In the end, our story closes out by introducing even more ethical questions, without having bothered to address or even acknowledge the previous ones. Wanda sacrifices herself to give Melanie her freedom, saying she’d rather die than be put into another host body. Then, spoilers, the humans find her another body! There was a young attractive woman on standby who happened to be in an irreversible coma that they could just plug her into.

Isn’t that just the luck? Never mind the issue of keeping an unconscious human alive, seemingly against her will, just because they thought this one alien was kind of friendly. But hey, at least Ian could suck face with a hot girl again.

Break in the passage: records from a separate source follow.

AGORA 1.03 Leuconostoc gelidum JB7: Aminosugar metabolism
Organism: Leuconostoc gelidum JB7
9 reactions and 7 genes.

reaction | equation | compartment | EC | gene rule | PMID
N-Acetylglucosamine-6-Phosphate Deacetylase | N-acetyl-D-glucosamine 6-phosphate(2-) + H2O => acetate + D-Glucosamine 6-phosphate | cytosol | 3.5.1.25 | g.25724.CDS.645 | -
Glucosamine-6-Phosphate Deaminase | D-Glucosamine 6-phosphate + H2O => D-Fructose 6-phosphate + Ammonium | cytosol | 3.5.99.6 | g.25724.CDS.1155 | -
Glutamine-Fructose-6-Phosphate Transaminase | D-Fructose 6-phosphate + L-glutamine => D-Glucosamine 6-phosphate + L-glutamate(1-) | cytosol | 2.6.1.16 | 1229756.3.peg.1183 | -
UDP-N-Acetylglucosamine Diphosphorylase | N-Acetyl-D-glucosamine 1-phosphate + H+ + UTP => Diphosphate + UDP-N-acetyl-alpha-D-glucosamine(2-) | cytosol | 2.7.7.23 | 1229756.3.peg.510 | -
UDP-N-acetylglucosamine 2-epimerase | UDP-N-acetyl-alpha-D-glucosamine(2-) <=> UDP-N-acetyl-D-mannosamine | cytosol | 5.1.3.14 | unknown gene | -
beta-1,4-N-acetylmannosaminyltransferase | UDP-N-acetyl-D-mannosamine + Undecaprenyl diphospho N-acetyl-glucosamine <=> N-Acetyl-beta-D-mannosaminyl-1,4-N-acetyl-D- glucosaminyldiphosphoundecaprenol + H+ + UDP | cytosol | - | unknown gene | -
UDP-N-Acetylglucosamine 4-Epimerase | UDP-N-acetyl-alpha-D-glucosamine(2-) <=> UDP-N-acetyl-D-galactosamine(2-) | cytosol | 5.1.3.2, 5.1.3.7 | g.25724.CDS.893 | -
UDP-N-acetylglucosamine 1-carboxyvinyltransferase (EC 2.5.1.7) | Phosphoenolpyruvate + UDP-N-acetyl-alpha-D-glucosamine(2-) <=> phosphate + UDP-N-acetyl-3-O-(1-carboxyvinyl)-D-glucosamine | cytosol | 2.5.1.7 | g.25724.CDS.1670 | -
UDPgalactopyranose mutase | UDP-D-galactose(2-) => UDP-D-galacto-1,4-furanose | cytosol | 5.4.99.9 | g.25724.CDS.26 | -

The Host was poorly received by critics but managed to stay on the New York Times Bestseller List for 26 weeks. It was later turned into a movie, which came out in 2013 and didn’t make much of a profit over its budget. There were other attempts to make teen-friendly alien scifi, like I Am Number Four, but they’re mostly forgotten. Meyer spent years promising a trilogy, starting with a sequel named The Seeker.

The last she talked about it was in 2013, and we haven’t heard much since. It’s probably for the best, to be honest. The Host is kind of a mess — which is too bad because I feel like it had potential.

If you’re looking to get into science fiction, but don’t normally like the genre, do yourself a favour and skip this alien suck-fest. It’s not science fiction for people who don’t like science fiction. It feels more like a sci-fi parasite.